Based on a two-book sampling, I’m not sure M.M. Buckner’s novels entirely work for me, particuarly when it comes to structure. But she’s an interesting writer with spotless, engaging prose and strong themes, and I find her work highly readable and thought-provoking.
That’s certainly true of the fuzzily plotted but vividly imagined The Gravity Pilot (2011), an extended environmental metaphor set in a post-collapse dystopia. Orr Sitka is a skydiving enthusiast living a simple life in the Aleutians off the coast of Alaska. All he wants is to share his life with girlfriend Dyce, and to fall free from great heights. Unfortunately, these conditions seem to be mutually exclusive, so that when Orr makes a record-setting skydive that captures the eye of the media, Dyce is abandoning him for a digital archiving job in the underground city of Seattle. Enter Vera Luce, an ambitious media producer looking to leverage Orr’s newfound fame. Thanks to Vera, Orr finally has the financial freedom to pursue his passion with impunity. But pressures placed by his new corporate masters, and his unwavering love for Dyce, motivate him to defy fame and fortune.

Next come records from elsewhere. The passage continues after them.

12-methyl-tetra-decanoyl-ACP[acyl-carrier-protein] transferase | 12-methyl-tetra-decanoyl-ACP + CoA <=> acyl carrier protein + fa4coa,Anteiso-C15:0 CoA Anteisopentadecanoyl-CoA | cytoplasm | 2.3.1.180 | ERR1022430.contigs.RAST.CDS.6512 or ERR1022430.contigs.RAST.CDS.3430 | -
2-methylpropionyl-CoA[acyl-carrier-protein] transferase | acyl carrier protein + isobutyryl-CoA(4-) <=> 2-methylpropionyl-ACP,isobutyryl-ACP + CoA | cytoplasm | 2.3.1.180 | ERR1022430.contigs.RAST.CDS.3430 or ERR1022430.contigs.RAST.CDS.6512 | -
14-methyl-pentadecanoyl-ACP[acyl-carrier-protein] transferase | 14-methyl-pentadecanoyl-ACP + CoA <=> acyl carrier protein + fa6coa,Iso-C16:0 CoA Isohexadecanoyl-CoA | cytoplasm | 2.3.1.180 | ERR1022430.contigs.RAST.CDS.3430 or ERR1022430.contigs.RAST.CDS.6512 | -
15-methyl-hexa-decanoyl-ACP[acyl-carrier-protein] transferase | 15-methyl-hexa-decanoyl-ACP + CoA <=> acyl carrier protein + fa11coa, Iso-C17:0 CoA Isoheptadecanoyl-CoA | cytoplasm | 2.3.1.180 | ERR1022430.contigs.RAST.CDS.3430 or ERR1022430.contigs.RAST.CDS.6512 | -
13-methyl-tetra-decanoyl-ACP[acyl-carrier-protein] transferase | 13-methyl-tetra-decanoyl-ACP + CoA <=> acyl carrier protein + fa3coa,Iso-C15:0 CoA Isopentadecanoyl-CoA | cytoplasm | 2.3.1.180 | ERR1022430.contigs.RAST.CDS.6512 or ERR1022430.contigs.RAST.CDS.3430 | -
12-methyl-tridecanoyl-ACP[acyl-carrier-protein] transferase | 12-methyl-tridecanoyl-ACP + CoA <=> acyl carrier protein + fa1coa,Iso-C14:0 CoA Isotetradecanoyl-CoA | cytoplasm | 2.3.1.180 | ERR1022430.contigs.RAST.CDS.6512 or ERR1022430.contigs.RAST.CDS.3430 | -
3-methylbutanoyl-CoA[acyl-carrier-protein] transferase | acyl carrier protein + Isovaleryl-CoA <=> 3-methylbutanoyl-ACP,isovaleryl-ACP + CoA | cytoplasm | 2.3.1.180 | ERR1022430.contigs.RAST.CDS.3430 or ERR1022430.contigs.RAST.CDS.6512 | -
hexadecanoyl-ACP[acyl-carrier-protein] transferase | CoA + Palmitoyl-ACP (n-C16:0ACP) <=> acyl carrier protein + Palmitoyl-CoA (n-C16:0CoA) | cytoplasm | 2.3.1.180 | ERR1022430.contigs.RAST.CDS.6512 or ERR1022430.contigs.RAST.CDS.3430 | -
stearyl-ACP[acyl-carrier-protein] transferase | CoA + Octadecanoyl-ACP (n-C18:0ACP) <=> acyl carrier protein + Stearoyl-CoA (n-C18:0CoA) | cytoplasm | 2.3.1.180 | ERR1022430.contigs.RAST.CDS.3430 or ERR1022430.contigs.RAST.CDS.6512 | -
tetradecanoyl-ACP[acyl-carrier-protein] transferase | CoA + Myristoyl-ACP (n-C14:0ACP) <=> acyl carrier protein + Tetradecanoyl-CoA (n-C14:0CoA) | cytoplasm | 2.3.1.180 | ERR1022430.contigs.RAST.CDS.3430 or ERR1022430.contigs.RAST.CDS.6512 | -
myristoyl-1-acylglycerol-3-phosphate O-acyltransferase | 1-tetradecanoyl-sn-glycerol 3-phosphate + Tetradecanoyl-CoA (n-C14:0CoA) => CoA + 1,2-ditetradecanoyl-sn-glycerol 3-phosphate | cytoplasm | 2.3.1.51 | ERR1022430.contigs.RAST.CDS.5047 or ERR1022430.contigs.RAST.CDS.1821 | -
CDP-diacylglycerol synthetase (n-C14:0) | CTP + H+ + 1,2-ditetradecanoyl-sn-glycerol 3-phosphate => CDP-1,2-ditetradecanoylglycerol + Diphosphate | cytoplasm | 2.7.7.41 | ERR1022430.contigs.RAST.CDS.2541 | -
Phosphatidylglycerol synthase (n-C14:0) | CDP-1,2-ditetradecanoylglycerol + Glycerol 3-phosphate => CMP + H+ + Phosphatidylglycerophosphate (ditetradecanoyl, n-C14:0) | cytoplasm | 2.7.8.5 | ERR1022430.contigs.RAST.CDS.5238 or ERR1022430.contigs.RAST.CDS.3735 | -
phosphatidylglycerol phosphate phosphatase (n-C14:0) | H2O + Phosphatidylglycerophosphate (ditetradecanoyl, n-C14:0) => Phosphatidylglycerol (ditetradecanoyl, n-C14:0) + phosphate | cytoplasm | 3.1.3.27 | ERR1022430.contigs.RAST.CDS.597 | -
myristoyl-cardiolipin synthase | 2 Phosphatidylglycerol (ditetradecanoyl, n-C14:0) <=> cardiolipin (tetratetradecanoyl, n-C14:0) + Glycerol | cytoplasm | 2.7.8.- | ERR1022430.contigs.RAST.CDS.2727 or ERR1022430.contigs.RAST.CDS.1843 | -
palmitoyl-cardiolipin synthase | 2 Phosphatidylglycerol (dihexadecanoyl, n-C16:0) <=> cardiolipin (tetrahexadecanoyl, n-C16:0) + Glycerol | cytoplasm | 2.7.8.- | ERR1022430.contigs.RAST.CDS.1843 or ERR1022430.contigs.RAST.CDS.2727 | -
stearoyl-cardiolipin synthase | 2 Phosphatidylglycerol (dioctadecanoyl, n-C18:0) <=> cardiolipin (tetraoctadecanoyl, n-C18:0) + Glycerol | cytoplasm | 2.7.8.- | ERR1022430.contigs.RAST.CDS.1843 or ERR1022430.contigs.RAST.CDS.2727 | -
anteisopentadecanoyl-cardiolipin synthase | 2 Phosphatidylglycerol (12-methyl-tetradecanoyl, anteiso-C15) <=> cardiolipin (12-methyl-tetradecanoyl, anteiso-C15) + Glycerol | cytoplasm | 2.7.8.- | ERR1022430.contigs.RAST.CDS.2727 or ERR1022430.contigs.RAST.CDS.1843 | -
anteisoheptadecanoyl-cardiolipin synthase | 2 Phosphatidylglycerol (14-methyl-hexadecanoyl, anteiso-C17) <=> cardiolipin (14-methyl-hexadecanoyl, anteiso-C17) + Glycerol | cytoplasm | 2.7.8.- | ERR1022430.contigs.RAST.CDS.1843 or ERR1022430.contigs.RAST.CDS.2727 | -
isotetradecanoyl-cardiolipin synthase | 2 Phosphatidylglycerol (12-methyltridecanoyl, iso-C14) <=> cardiolipin (12-methyl-tridecanoyl, iso-C14) + Glycerol | cytoplasm | 2.7.8.- | ERR1022430.contigs.RAST.CDS.1843 or ERR1022430.contigs.RAST.CDS.2727 | -
isopentadecanoyl-cardiolipin synthase | 2 Phosphatidylglycerol (13-methyltetradecanoyl, iso-C15) <=> cardiolipin (13-methyl-tetradecanoyl, iso-C15) + Glycerol | cytoplasm | 2.7.8.- | ERR1022430.contigs.RAST.CDS.2727 or ERR1022430.contigs.RAST.CDS.1843 | -
isohexadecanoyl-cardiolipin synthase | 2 Phosphatidylglycerol (14-methylpentadecanoyl, iso-C16) <=> cardiolipin (14-methyl-pentadecanoyl, iso-C16) + Glycerol | cytoplasm | 2.7.8.- | ERR1022430.contigs.RAST.CDS.2727 or ERR1022430.contigs.RAST.CDS.1843 | -
isoheptadecanoyl-cardiolipin synthase | 2 Phosphatidylglycerol (15-methyl-hexadecanoyl, iso-C17) <=> cardiolipin (15-methyl-hexadecanoyl, iso-C17) + Glycerol | cytoplasm | 2.7.8.- | ERR1022430.contigs.RAST.CDS.2727 or ERR1022430.contigs.RAST.CDS.1843 | -
Glycerol dehydrogenase | Glycerol + NAD+ => glycerone + H+ + NADH | cytoplasm | 1.1.1.6 | ERR1022430.contigs.RAST.CDS.2678 | -
Glycerol Kinase | ATP + Glycerol => ADP + Glycerol 3-phosphate + H+ | cytoplasm | 2.7.1.30 | ERR1022430.contigs.RAST.CDS.1476 or ERR1022430.contigs.RAST.CDS.4213 | -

The Gravity Pilot commits wholeheartedly to its skydiving material, to important effect, and the book’s post-collapse backdrop is effective. Buckner’s characters are nicely defined, and her prose reads effortlessly. Where the novel fell short for me was in its plot: plenty of things happen, but it’s often difficult to see the story’s shape or to feel the stakes. Individual scenes compelled me, but they never quite propelled me further into the story; only near the very end did events truly escalate.

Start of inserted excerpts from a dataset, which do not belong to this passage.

cis-3-Chloro-2-propene-1-ol <=> cis-3-Chloroallyl aldehyde. cis-3-Chloro-2-propene-1-ol + NAD+ <=> cis-3-Chloroallyl aldehyde + NADH + H+ (R05234, EC 1.1.1.1). Catalysed by S-(hydroxymethyl)glutathione dehydrogenase / alcohol dehydrogenase: TQ29_04545; alcohol dehydrogenase, propanol-preferring: TQ29_18910.
cis-3-Chloroallyl aldehyde <=> cis-3-Chloroacrylic acid. cis-3-Chloroallyl aldehyde + H2O <=> cis-3-Chloroacrylic acid + 2 H+ (R05238, EC 1.2.1.3). Catalysed by aldehyde dehydrogenase (NAD+): TQ29_05675, TQ29_11680, TQ29_11935, TQ29_14555, TQ29_16845.
3-Vinylcatechol <=> 2-Hydroxy-6-oxoocta-2,4,7-trienoate. 3-Vinylcatechol + Oxygen <=> 2-Hydroxy-6-oxoocta-2,4,7-trienoate (R05404, EC 1.13.11.2). Catalysed by catechol 2,3-dioxygenase: TQ29_19100; catechol 2,3-dioxygenase: TQ29_02580.
Phenylacetaldehyde <=> Phenylacetic acid. Phenylacetaldehyde + NAD+ + H2O <=> Phenylacetic acid + NADH + H+ (R02536, EC 1.2.1.39). Catalysed by phenylacetaldehyde dehydrogenase: TQ29_05645.
Benzoylacetyl-CoA <=> Benzoyl-CoA. Benzoylacetyl-CoA + CoA <=> Benzoyl-CoA + Acetyl-CoA (R05506, EC 2.3.1.16). Catalysed by acetyl-CoA acyltransferase: TQ29_18105.
3-(3-Hydroxyphenyl)propanoic acid <=> 3-(2,3-Dihydroxyphenyl)propanoate. 3-(3-Hydroxyphenyl)propanoic acid + Oxygen + NADH + H+ <=> 3-(2,3-Dihydroxyphenyl)propanoate + H2O + NAD+ (R06786, EC 1.14.13.127). Catalysed by 3-(3-hydroxy-phenyl)propionate hydroxylase: TQ29_16145.
Phenylpropanoate <=> cis-3-(Carboxy-ethyl)-3,5-cyclo-hexadiene-1,2-diol. Phenylpropanoate + Oxygen + NADH + H+ <=> cis-3-(Carboxy-ethyl)-3,5-cyclo-hexadiene-1,2-diol + NAD+ (R06782, EC 1.14.12.19). Catalysed by 3-phenylpropionate/trans-cinnamate dioxygenase ferredoxin reductase component: TQ29_01480, TQ29_05655, TQ29_19095.
Ethylbenzene <=> cis-1,2-Dihydro-3-ethylcatechol. Ethylbenzene + Oxygen + NADH + H+ <=> cis-1,2-Dihydro-3-ethylcatechol + NAD+ (R05440, EC 1.14.12.-). Catalysed by ethylbenzene dioxygenase subunit alpha: TQ29_16200.
4-Chlorocatechol <=> 3-Chloro-cis,cis-muconate. 4-Chlorocatechol + Oxygen <=> 3-Chloro-cis,cis-muconate (R04258, EC 1.13.11.1). Catalysed by catechol 1,2-dioxygenase: TQ29_16525.
4-Chlorocatechol <=> 5-Chloro-2-hydroxymuconic semialdehyde. 4-Chlorocatechol + Oxygen <=> 5-Chloro-2-hydroxymuconic semialdehyde (R05406, EC 1.13.11.2). Catalysed by catechol 2,3-dioxygenase: TQ29_19100; catechol 2,3-dioxygenase: TQ29_02580.
cis-2-Chloro-4-carboxymethylenebut-2-en-1,4-olide <=> 2-Chloromaleylacetate. cis-2-Chloro-4-carboxymethylenebut-2-en-1,4-olide + H2O <=> 2-Chloromaleylacetate (R05511, EC 3.1.1.45). Catalysed by carboxymethylenebutenolidase: TQ29_00600.
trans-4-Carboxymethylenebut-2-en-4-olide <=> 2-Maleylacetate. trans-4-Carboxymethylenebut-2-en-4-olide + H2O <=> 2-Maleylacetate (R06838, EC 3.1.1.45). Catalysed by carboxymethylenebutenolidase: TQ29_00600.
Urea-1-carboxylate <=> CO2. Urea-1-carboxylate + H2O <=> 2 CO2 + 2 Ammonia (R00005, EC 3.5.1.54). Catalysed by allophanate hydrolase: TQ29_04930.
Biuret <=> Urea-1-carboxylate. Biuret + H2O <=> Urea-1-carboxylate + Ammonia (R05563, EC 3.5.1.84). Catalysed by biuret amidohydrolase: TQ29_04960, TQ29_04970.
(4S,7R)-4-Isopropenyl-7-methyl-2-oxo-oxepanone <=> (3S)-6-Hydroxy-3-isopropenyl-heptanoate. (4S,7R)-4-Isopropenyl-7-methyl-2-oxo-oxepanone + H2O <=> (3S)-6-Hydroxy-3-isopropenyl-heptanoate (R06392, EC 3.1.1.83). Catalysed by epsilon-lactone hydrolase: TQ29_02625, TQ29_18790, TQ29_18930.
2,5-Dichloro-carboxymethylenebut-2-en-4-olide <=> 2,5-Dichloro-4-oxohex-2-enedioate. 2,5-Dichloro-carboxymethylenebut-2-en-4-olide + H2O <=> 2,5-Dichloro-4-oxohex-2-enedioate (R06835, EC 3.1.1.45). Catalysed by carboxymethylenebutenolidase: TQ29_00600.
1-Hydroxymethylnaphthalene <=> 1-Naphthaldehyde. 1-Hydroxymethylnaphthalene + NAD+ <=> 1-Naphthaldehyde + NADH + H+ (R06917, EC 1.1.1.1). Catalysed by S-(hydroxymethyl)glutathione dehydrogenase / alcohol dehydrogenase: TQ29_04545; alcohol dehydrogenase, propanol-preferring: TQ29_18910.
(2-Naphthyl)methanol <=> 2-Naphthaldehyde. (2-Naphthyl)methanol + NAD+ <=> 2-Naphthaldehyde + NADH + H+ (R06927, EC 1.1.1.1). Catalysed by S-(hydroxymethyl)glutathione dehydrogenase / alcohol dehydrogenase: TQ29_04545; alcohol dehydrogenase, propanol-preferring: TQ29_18910.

Yet the book read smoothly enough, and as with Watermind, I came away from it thinking. Buckner’s world-building is in service to powerful themes, and the more I looked at the book as metaphor, the more it connected. Running through the novel is a sharply rendered environmental dichotomy: there’s the outdoor, physical world (the Aleutians, the remote island geography, Orr’s death-defying passion) and the indoor, virtual one (the claustrophobia of Seattle, the Luces’ media-peddling, Dyce’s VR addiction). This stark thematic split anchored my read. As pure storytelling, this one didn’t quite hit it out of the park, but as commentary on human behavior in the twenty-first century, I found it intriguing and insightful fiction.